EPC had few options on Joshi: they could either reinstate him, recommend to council he be dismissed, or continue the suspension.

According to the Winnipeg Charter, no further extensions of the suspension are permitted. Its next recommendation has to be either reinstatement or dismissal.

“I’ll give you the same message I gave you last week – I have lost confidence,” in Joshi, Bowman told reporters. “As soon as I’m able to provide you with additional information, I will.”

Only council has the power to dismiss the CAO, which can be done with a simple majority vote.

Joshi’s suspension was unexpected because it’s believed he wouldn’t be in the position much longer. Bowman had promised to have a new CAO in place by the end of February or the beginning of March.

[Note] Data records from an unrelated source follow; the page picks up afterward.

Organism: Schizosaccharomyces pombe
Source: PomBase single-locus phenotype annotations

Genes whose perturbation gives this phenotype (1):
- alp4 (gamma tubulin complex GCP2 subunit Alp4): alp4-1891 (unknown, Not assayed or wild type, microscopy) PMID:11080156; alp4-1891 (unknown, Not assayed or wild type, microscopy) PMID:11952833

Phenotype: abnormal exit from mitosis
A cellular process phenotype in which exit from mitosis is abnormal.
Identifier: FYPO:0003972
Synonyms: abnormal exit from mitosis during vegetative growth; abnormal mitotic exit
Parent terms: is a abnormal cell division during vegetative growth; is a abnormal mitotic cell cycle process
Gene list: outer CP in inferolateral temporal cortex
Species: Homo sapiens
Database: Harmonizome dataset Allen Brain Atlas Prenatal Human Brain Tissue Gene Expression Profiles
Set type: tissue
Association: gene-tissue associations by differential expression of gene across tissues
Measurement: gene expression by microarray

High expression (931):
DHX16 UQCC4 IRF2BP1 TSPO TMEM239 LRRC15 OR1G1 CELA1 STK31 PIK3C2B FBXO46 GK2 TEPSIN NAP1L4 ARRB2 FERMT2 SPMIP9 RAET1K QSOX1 SCAND1 KRTAP4-3 SAT2 LRRC2 ITPKC MMEL1
IVL GNB1L ADAT3 RAP2B PLSCR3 PGLS FOXI1 IQCJ KLHL4 R3HDM1 PELO MRPL10 DNASE1L1 TOP3A SIM1 LOC100130093 FBXO6 SIGIRR ELP3 CSKMT LINC00574 FAM217A AXIN1 LHX3 ANKRD31
DNASE1L2 ERVMER34-1 CCDC28B POM121L8P PTPRD DEFB132 GGA3 CC2D1B FLJ25758 PLEKHG2 DCAF15 RASL11B CEACAM1 KANK2 EMD TOP1MT IFNG KNOP1 TBC1D10A SETDB1 REC8 GALNS LOC645181 OR13F1 HTRA2
DANCR MED22 LRRC24 ACTL10 TRIB3 LINC01114 DPYSL2 ECH1 PRRT2 BCDIN3D TIMM29 NCOA1 MC5R LOC389199 ZMYND8 TRPC4 NHSL1 ANKRD40 DLST APOA5 EXOSC4 PRM2 LOXL3 KLHL8 ZNF48
DTNB ARMCX6 RFPL4B MTA1 ESS2 EXOSC10 PAOX RHOU PTCD1 SPNS2 SCN4A NEO1 PLA2G4F ZNF418 OSBPL5 ZNF142 WBP2 ZP3 JPH1 SH3BP2 TEKT2 PHOSPHO1 PHLDB1 CCAR2 PPRC1
MACROD1 LOC100129034 SERPINC1 SEC14L3 LOC645937 RAB29 MICAL3 VSTM5 SRGAP1 SNAI2 WAC-AS1 SFTPB NLE1 LOC440173 ERCC6L2-AS1 ZSWIM4 PROM2 ARL10 PRM1 YPEL3 CLEC12A C18orf15 MRTFA PPP1R10 PPP1R27
ADPRS MZF1 PAK4 KLHL25 H2BW4P HCAR2 RPL27 SLC5A1 LINC00442 IL38 ABCC1 ELK1 PRKRIP1 KLK6 THG1L LZTS1 RBM6 ACP4 MIDN MECP2 TRIM27 TMEM185A LINC01588 RAB24 ZNF775
FABP7 WWC1 NLRP11 SYCE2 EIF6 RHOQP3 LRRC8D SLX4 NEURL4 PPFIA2 JMJD1C-AS1 SLC19A4P ELMO1 DHX37 LOC401131 LINC00242 JMJD7-PLA2G4B VARS2 HEXD CD1A INTS15 MAN2A2 TIGD3 MAP3K14 LRRC14
MED27 ZBTB46 TMEM150C RPL34-DT LINC00313 AARS2 CNOT10 MRPS2 G6PC2 DNAJB3P TRIM11 CABLES2 TASP1 ANKZF1 KIF16B DOLPP1 BRSK2 DUSP28 MLX INO80B PRR14 LOC646719 KISS1 FLRT2 ALKBH2
ABL2 MYH13 MAP7D1 APOBEC4 H2BW2 CERS4 MPG ANTKMT TMEM86A TRAPPC9 TNRC18 AAK1 KIAA1614 LOC284242 EIF2S2 EHMT2 MIEF2 ZNF502 RAP1GAP DAZAP2 RND1 SLC27A3 FAM131B HECTD3 RBM24
RNASE10 AMER1 KRT78 RAB33A EPHX4 SART1 LRRC45 KIF21B ZNF444 REP15 TUBGCP6 FGFR4 AMELY BYSL LMTK3 RPUSD2 TLR9 PRKCZ NFKBIL1 LINC00482 ASXL1 WHR1B GMIP FLJ23867 CATIP
TNFAIP2 CSNK2A2 PCSK2 KDM2B KAT14 FCHO1 CHST11 TAF6 PYHIN1 RRP1B DACT1 KIF3C CNST LRRC31 CYP4F35P PISD EMX1 GH2 QTRT1 SLC25A29 TRIM46 BLVRA FAM50B GPRIN1 CDX4
SEMA4A FARSA FAHD1 DYRK2 MAP3K12 PRDM15 TECPR1 TKFC ZNF840P FCHSD2 OR1F2P CTC1 ERAL1 ZNF239 PDCD1 MTMR9LP DPH2 STXBP5 VPS18 EXO5 FAM184B MEF2C LINC00999 LOC220077 ICOS
L3MBTL3 EIF4EBP1 MEAK7 ATXN2L GON4L TSPAN5 YDJC GRAP2 VPS28 ACTN2 MED16 RIMS4 BCL9 GART MGAT4D SPATA9 EXOC3L4 PRAMEF1 ACIN1 DPYSL5 IFNLR1 PDAP1 OGFOD1 RPL7L1 CXCR3
CSK TCP11L1 AKNAD1 THAP3 LINC00668 NAPRT TRMT1 LINC01116 C9orf152 HID1 SSMEM1 RABEP2 POLL MAST1 HMGA1 TRAF4 CADM3 SKI ZNHIT2 ATIC ACTN3 NANOGNB RSL1D1 TKT LOC100287015
STMN4 MEF2D LOC644852 SPRR4 TXLNGY MAP6 TLE3 AJM1 RAP1GDS1 TRUB2 CYBC1 ATXN7L1 OR4C16 VPS37C IL17REL ADCK5 GRWD1 POTED AP5Z1 UNC119 TUBB2B PRSS57 NFIL3 TAF1L BRSK1
MSGN1 PRSS22 ENTR1P2 OPRD1 AMPD2 B3GALT1 TESK2 PTDSS1 DNMT1 NPY SPSB3 MANEAL LPAR2 SERBP1 PTPN23 NPY1R MORC2-AS1 TBC1D30 SLC22A13 LOC729683 EXOSC2 SPATC1L TGFA AFAP1 USP46
SEC22C MAP4K2 WNT9B GATAD2B RASGRP4 RTL10 LOC619427 PAK5 SNAPC4 AKAP13 CDK20 NAA40 CD8A CPTP CCDC149 HMG20A ZNF593 ARRB1 RPUSD4 KLKB1 ABCF1 OR9G4 ADGRF3 SYNE3 HHIPL1
ZFP69 SEC31A LOC100131510 AFMID IRAK2 MAD2L1BP LVRN ICMT-DT INHBA MAPK8 ACSBG2 SPANXN3 MRPL45 ASB11 SARDH PRKAR1B SLC6A3 HTR1A EIF4B RPAP1 OVCA2 KCNK15 MTX1 EXOSC5 LOC644083
RHOT2 KLRD1 MAGEB16 GIT1 NEK6 GGT1 MYCN RANBP3 POP5 ZNF597 SYBU SCD5 FAM241A LMTK2 PDZD4 IER5L ZFYVE19 RTF1 LOC440934 GET4 RGL1 AGFG1 UCK2 SSX5 LGI4
KRTAP4-12 CRSP8P FLVCR1 PARP2 TNS2 ZGPAT SLC5A10 PROP1 NAA10 SMPDL3A CUL7 ANAPC2 STRN4 CCDC97 FBXL6 DIAPH1 SIRPD AFG2B C22orf31 TANC2 YY1AP1 CORO7 MRPL37 NFKBIE PAEP
TMEM95 NUB1 LIN28A LINC01556 TBC1D20 BRME1 PRR16 OVCH2 RERE FAM174C MACO1 APBB3 MORC2 THBS1 CATSPERQ TMEM81 ATF4 LRRC26 ZMYM3 PMVK SMPD1 LGALS8 EBP KRT76 NPM3
MRRF SERP2 EARS2 DOK5 CFAP57 UIMC1 DDX49 RNF8 EIF2B2 ZBTB17 ELOVL3 TSC2 TMEM186 HOXD12 GAL3ST2 EIF5A FCRL1 DYTN INTS10 CAPN11 ZNF30 ERP29 GALNT8 POF1B DGCR5
CIAO1 RBFA LRRC37A16P RBM38 KAT5 SERPINB13 TMEM105 SLC35E4 C9orf50 TMEM169 SPATA31G1 EXOSC1 TMCC1 C8orf58 AMER2 GHRLOS SLC41A3 MRM1 BFSP2 SYNE1 ZFYVE1 IRF2BPL OR2A2 CASR BATF3
NSD1 ZNF341 ZNF335 TSEN54 PKD2L1 AKAP8 TSEN2 TCF21 CAP2 ARPC4 NEIL1 IDI2 DHX35 ZSWIM5 METTL13 COQ8A IL36RN PDE4DIP CIZ1 RNF123 DYNLRB1 KCNS1 ALOX12B BHLHE40 MON1A
BAIAP2-DT CFHR4 ZNF70 LOC100272216 RAD54L2 TMEM101 TTBK1 TAL2 ATP13A1 PPP1R18 SRFBP1 HGS HIPK4 BLOC1S3 DDX28 OR5T3 FAM124A GMEB1 PRECSIT TRAPPC4 PLXNA4 HDDC3 GSDME TNNT3 DDX19B
PLAC8L1 BAZ1B KRT6C SPRN PCSK4 RPLP0 SHF NR4A2 UBAP2 AZU1 WDR54 CDIP1 E4F1 DNM3 UFSP1 MARK4 MUM1 CTPS1 ZG16 HPS6 EIF4A1 C11orf68 LOC100129138 PHF12 BCR
OR7D4 LINC02915 B3GALT6 LIM2 TWF2 TCP11 EPHA6 RRP7A MOSMO NLRP8 HIRA BSN NBEAL2 NUDCD3 EPS15L1 TAS2R40 SLC13A1 BEGAIN DRAXIN SYNGAP1 MICAL2 C6orf47 RNF40 LIPE EIF4A1P4
KLK3 ZNF79 FXR2 DENR ZBTB5 RAD51D EIF4ENIF1 KIAA0087 LOC338667 MAP2K5 LINC00543 GOLGA2P11 FTSJ1 ANKS3 OR51D1 TNIP1 IER3 NOA1 ZNF551 INTS4 UBALD1 RBP3 TP53RK CDK15 CAMKK1
KCNA6 OR2T27 CBFA2T3 TNKS2 KCNJ15 OR5AC2 SDHAF4 ADAM7 GTPBP1 DOC2A CLEC4D LCE2A ANKRD34B DCAF8L1 PCNT ADD2 DLGAP2 FLJ40712 PWP1 PEX6 SIRT7 UPF1 SLAMF7 SLC26A4-AS1 CHKB
ASTL ZNF589 ISYNA1 GJB7 SLC26A4 RRP9 ADAMTS7P3 TRNAU1AP HEATR1 MGC16025 ZNF689 UBE2O GRINA SSU72 STIP1 ANKRD34A GAK NMRAL1 EBI3 KERA LINC01205 EIF3C CLASRP TMED6 BLTP2
TUBA3D CPSF1 SUPT5H ZSCAN25 ZFAT RALGDS TSPAN14 KBTBD4 CLCN1 B4GALT3 BAX ZSCAN4 POLR3D OR8U1 PELI1 SRM POLR1A ID2 RFT1 FBXW8 ZDHHC8 SH3GL1 DCHS2 MCUR1 STC2
TOX3 LOC339352 ADCY10 PIM3 LRWD1 LINC01521 WDR46 NOVA2 DNAL4 MED18 CBY2 MAPK7 KAT8 OR5B21 PLIN4 NR2C2AP GHRHR PGBD3 NKAIN1 SLURP1 SUGP1 ZNF506 PLXNB3 CUEDC2 RRP7BP
MED25 KMT2B LHX2 CLASP1 RABGGTA SHANK2 DVL1 TENM4 RHOXF1 INHBE LRRC7 UNC5C DGAT2L6 SPINK6 SOWAHC SCAND2P SH2D7 RIPK3 OR6C76 GDF7 GOLGA2P10 ZZEF1 WDR45 AGAP4 UGT2A3
TMEM250 DNM1P35 PTPN2 AADACL3 PRRC2B ADCY3 LINC00307 HSD17B7 ALKBH4 PQBP1 GPR135 CYP4F12 CABIN1 SPATA31F3 DCAF5 CHPF2 MGC15885 SLC8A2 NTSR1 ZNF35 DPP6 ASB6 LIMD2 SNHG15 RNF32-DT
TTTY21 CYP2R1 OR2S2 PRPSAP1 TUBB3 DENND1A EHD1 C19orf44 CCDC157 FAM110B AGAP2-AS1 OR51Q1 SPACA7 MRPS11 CREBBP LINC01098 RAB4B ABL1 PTOV1 MPZL1 BCAS3 LCE3B LOC100130700 GJB1 MYO1D
HAUS2 USP2 NAB2 MICAL1 COL11A2 DCTN2 CTDP1 LSS SMYD5 RDH13 EDA EIF4A1P6 ZNF205-AS1 COQ4 ZNF19 PARP16 CNTNAP3 SCD AMMECR1L TMCO6 QSOX2 RHOV RNF5 MIR600HG TSTD1
TGM3 ACVR1B SLX9P1 NDRG1 ITPR1 C12orf43

Low expression (563):
URI1 NMI SPOPL SMCO4 LOC283683 ERBIN CENPK MAD2L1 SLC18B1 SAMD13 ARHGAP42 PRCP PTAFR CLEC2B PPM1B RGS10 KLHL5 MAOA DNAJC3 ANXA5 POLR3B RAB18 POC1B SNX2 EFHC2
MND1 SMC2 PLSCR4 ADA DDIT4 KIF15 MATN2 BPGM NID2 CREB3L2 IL4R ADRB2 CD55 FAM91A1 GIMAP2 GIMAP7 OLR1 RDH10 PCBD2 DHFR CLCN5 FLI1 TTPAL WNT5A POLR2M
RNASE6 SPECC1 LYN PTS ALDH7A1 DBT PLSCR1 TACC1 CYYR1 CNKSR3 PDK4 ENOSF1 CA2 ANXA1 ECT2 ZMYM6 QKI PSMB8 QTRT2 RWDD1 CLDN10 OIP5 KRR1 DDAH1 PBXIP1
NUF2 ANKRD13C RSPH1 SH3BP4 DNMBP SMIM30 RND2 ATG10 ZCCHC24 HSDL2 S1PR1 TMTC2 FOXL1 CCN1 STK26 IFI44L TANC1 LRP4 NET1 RADX BAG3 PALS1 PRKG1 ACOT13 RAB21
HLA-J BTN3A2 RIDA GPCPD1 CCDC25 LUZP1 HRK ANXA3 PRKCH P3H2 KLF15 TMEM230 MNS1 PPIC WLS BHLHE41 AKAP12 SAMD4A SNX3 HSPA2 CMC4 ARHGAP26 FSTL5 TSPAN12 CTNNB1
FGGY ADGRE5 SRGN WBP4 NMUR1 MERTK TMX1 ESCO2 ALDH9A1 TJP2 DENND5A RFX5 FAM114A1 CCR1 HIBCH RNASET2 DLGAP5 PLEKHG1 TVP23C CXXC5 ARHGAP31 IL6ST FKBP14 XKR6 CRISPLD1
CYBB GNG11 PAPSS2 NKAIN4 CTHRC1 TRAF3IP2 FHOD1 SUMF1 SIRPA SAT1 SLC7A7 HLA-G SLC15A3 BTN2A2 GMPR ZDHHC22 HLA-DPB1 PABPC4L PLXDC2 TGFBR2 NT5DC1 HLA-B MLKL RDM1 CMTM6
PLAAT4 RGN APBB1IP ERBB3 BBS4 ITGA1 MTMR10 CAPS2 LOC100131294 SLCO2B1 PAG1 CASP7 LAT2 STAMBPL1 SLCO2A1 SPP1 AHI1 RARRES2 PROCR IFI44 CCNY RAB13 TMEM45A GMNN ME1
ANOS1 GALC ARL5A NPTX2 EMCN SPICE1 TSPAN33 SCPEP1 UQCRBP1 ZFPM2 TTYH2 FGFR1OP2 RGMA DUSP16 STAT6 CARD8 CKS1B SELENBP1 TMEM45B CDKN3 CLDND1 POFUT3 C1QA CENPC PMP22
DOCK8 LAPTM4B PRR5L BMS1 ZEB1 SNTB1 LAMA4 NGLY1 PGGT1B NEK11 PTAR1 UTRN BIRC2 SLC40A1 DORIP1 FCGR1BP HEPH HSP90B1 KAT2B CYP2J2 PDZRN4 UQCRB DHRS3 PPP1R3E RAB42
ZNHIT6 SPTLC1 HPGDS COL4A5 DLC1 NOX4 CLIC1 PMP2 ALOX5AP CD58 SKAP2 TNFRSF14 IRF9 APOL6 CRYZ CKS1BP6 SLC4A4 CEP112 EFHD2 CD99 PAQR8 DENND2B UFSP2 TYSND1 GRAMD1C
HLA-C HEATR5A TSPAN9 TRIM45 MAP7D3 PDPN MCCC2 ZIC3 HS2ST1 RHOQ HLA-DMB RAC2 B2M ELF1 CENPQ TP53I13 DIPK2B KCNQ1 RBP1 BCHE STAM2 COL16A1 BAMBI MOB3C CAMTA1
NFKB1 APBB2 BRCA1 MANEA ZWINT ADM HLA-DRA SIDT1 LURAP1L CDC50A S100A13 FAM124B PLEKHA4 MORN2 MYLK4 HAPLN1 DBI RCCD1 TERF1 SH3D19 ANAPC16 QPCT GBP7 LOC100287852 CHPT1
IGSF1 CX3CR1 PURB RCN2 ANKRD29 EOGT RBM41 MFSD11 SOX3 PYCARD ELAVL2 RNF141 MGST2 IMMP1L SIGLEC8 FABP5 TRIM66 COQ5 MBP FOXJ1 DENND1C ZMYM1 TAMALIN ITPR2 ACSL6
COL9A1 GASK1B ORC6 AKAP19 FNDC3A CMTM5 MTAP RPAP3 ECM1 MT1E PRDM5 ANXA4 NEXN NQO1 GALM ADAMTS4 LRRC17 SASS6 PIGN HBG1 OXR1 CRIP1 ERMAP VAV3 FGF1
SPMIP2 TAFA5 ARL1 SDC2 PBK DPY19L1 LOC644006 FAM199X NLRX1 HEXB ITGB1 PON3 GIMAP4 DDIAS VSIG4 TANK SLC31A1 ADAP2 DERA IFIT2 MELK SLC35F5 SIGLEC14 B3GALNT2 ARHGAP12
RAMP1 SERTM1 E2F1 DCAF12 CTSO TMEM182 LPAR1 CD14 PEX19 HINT3 TAL1 RBBP8 TNFRSF11B KLRC3 GPX8 TIGD4 GPC5 SIKE1 DNAJC12 TCF7L2 PECAM1 HLA-E LINC00977 CHEK2 GATM
DPY19L4 BBX WHAMMP3 NTN1 ANXA11 FCGR3A MID2 GFAP FBXO5 LEF1 ZNF717 RAPGEF6 NDUFA6 CHDH SSPN FCGR1A FERMT1 RPF2 ZNF396 CEP83-DT F2RL2 KCNE3 CD9 GM2A ANP32E
COL8A2 SMIM3 UNC93B5 ATPAF2 STXBP3 GNG7 FAM162A LTBP1 CLGN TUBA4A PM20D2 NEDD1 SLC16A12 CENPN CHEK2P2 C3 CDCA3 ADGRG1 CFAP96 MYO5C AIF1 OAS3 VWA5A DCPH1 GMFG
HRH1 IFT88 SLC35F3 TMEM176B MEIS3P1 IL3RA C16orf95 LRIG1 COL5A2 MEIOB IGFBP7 COL8A1 CREBL2 OR2T12 COMMD10 COL3A1 RFTN2 VPS41 TBC1D1 ANGPTL2 ANGPTL4 SQOR CHIC2 ZFAND4 SLC7A11
CENPE SEC23A RASGRP3 PGM3 ZNF106 SDE2 NT5E MAP3K1 DUSP10 LILRP2 RAD54B SERPINB9 PRUNE2 FAM181B ITPR3 MT1L C1orf54 CDK2AP1 LINC00472 MAGEL2 INPP4B MYOM1 LGALS3 PAM SH3TC1
EPS8L2 ITGA7 TM4SF18 MESD TEX30 EPHB3 KIAA1671 ZFAND6 ING3 IL13RA1 RGS9 SERTAD1 RGS18 SNX13 C1R PEX2 MTHFS IFIT1 SUPT3H RASAL3 MYCT1 SPCS3 CAST VAMP5 ABCC9
PLAU DOCK1 ADGRL4 ITGAV EDNRB GOLGA6C MIR99AHG SPTSSA MLEC ADD3 ARHGDIB SPINK8 LYPD1
Gene set: hmgb3
Species: Homo sapiens
Database: Harmonizome dataset GeneRIF Biological Term Annotations
Description: high mobility group box 3. This gene encodes a member of a family of proteins containing one or more high mobility group DNA-binding motifs. The encoded protein plays an important role in maintaining stem cell populations, and may be aberrantly expressed in tumor cells. A mutation in this gene was associated with microphthalmia, syndromic 13. There are numerous pseudogenes of this gene on multiple chromosomes. Alternative splicing results in multiple transcript variants. [provided by RefSeq, Jul 2014] (NCBI Entrez Gene Database, 3149)
Set type: biological term
Association: gene-biological term associations from literature-supported statements describing functions of genes
Measurement: association by literature curation

Genes (3):
MIR205, HMGB3, MIR206
campylobacteriosis
Rattus norvegicus, Rat Genome Database disease ontology annotations

A primary bacterial infectious disease that results in infection located in intestine, has material basis in Campylobacter jejuni, which is transmitted by ingestion of contaminated food or water or transmitted by contact with infected people or animals. The infection has symptom diarrhea or has symptom dysentery, has symptom abdominal cramps and pain, and has symptom fever.

Identifier: DOID:13622
Synonyms: Campylobacter Infection; Campylobacter Infections
Parent terms: is a gastroenteritis; is a Gram-Negative Bacterial Infections
Evidence codes: ISO sequence orthology

Genes annotated directly (3):
- Il23a (interleukin 23 subunit alpha): ISO PMID:27322540; ISO PMID:27385977
- Pik3cg (phosphatidylinositol-4,5-bisphosphate 3-kinase, catalytic subunit gamma): treatment, ISO PMID:23180818
- Slc11a1 (solute carrier family 11 member 1): ISO PMID:18656410
# nephrotic syndrome type 26

Organism: Homo sapiens
Source: Rat Genome Database disease ontology annotations
Evidence codes: IAGP association of genotype and phenotype; ISS sequence or structural similarity

A familial nephrotic syndrome characterized by onset of proteinuria in the first months or years of life that has material basis in homozygous or compound heterozygous mutation in the LAMA5 gene on chromosome 20q13.

Genes annotated directly (1):
- LAMA5 (laminin subunit alpha 5): IAGP from ClinVar; IAGP from OMIM; IAGP from ClinVar PMID:25741868; 1 more

Identifier: DOID:0061193
Synonyms: NEPHROTIC SYNDROME, IIA 26; NPHS26
Parent terms: is a autosomal recessive disease; is a familial nephrotic syndrome
Organism: Homo sapiens
Source: Enrichr library Elsevier Pathway Collection
Set type: genes taking part in a curated pathway
Resource: http://www.transgene.ru/disease-pathways/

Genes (11):
ACTN1, ACTN2, ACTN3, ACTN4, CDH2, CTNNA1, CTNNA2, CTNNA3, CTNNB1, JUP, PKP2

Set: Adherens Junctions Dysfunction in Cardiomyocyte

Bowman said today the search for a new CAO has been ongoing and he expects to have a new individual for council’s consideration soon.

According to the Winnipeg Charter, the CAO is the only civic employee the mayor can independently discipline, outside of his own personal staff.

EPC also endorsed Bowman’s decision to appoint Michael Jack to acting CAO. That recommendation goes to council next week for approval.

Jack had been city solicitor when Joshi promoted him to acting chief operating officer last year – the same job Joshi held before he was appointed in October 2013 to interim acting CAO, replacing Phil Sheegl who resigned days ahead of the release of independent review of the fire hall replacement program, which tied much of the missteps on that project to Sheegl.





Updated on Wednesday, January 21, 2015 4:06 PM CST: Writethru.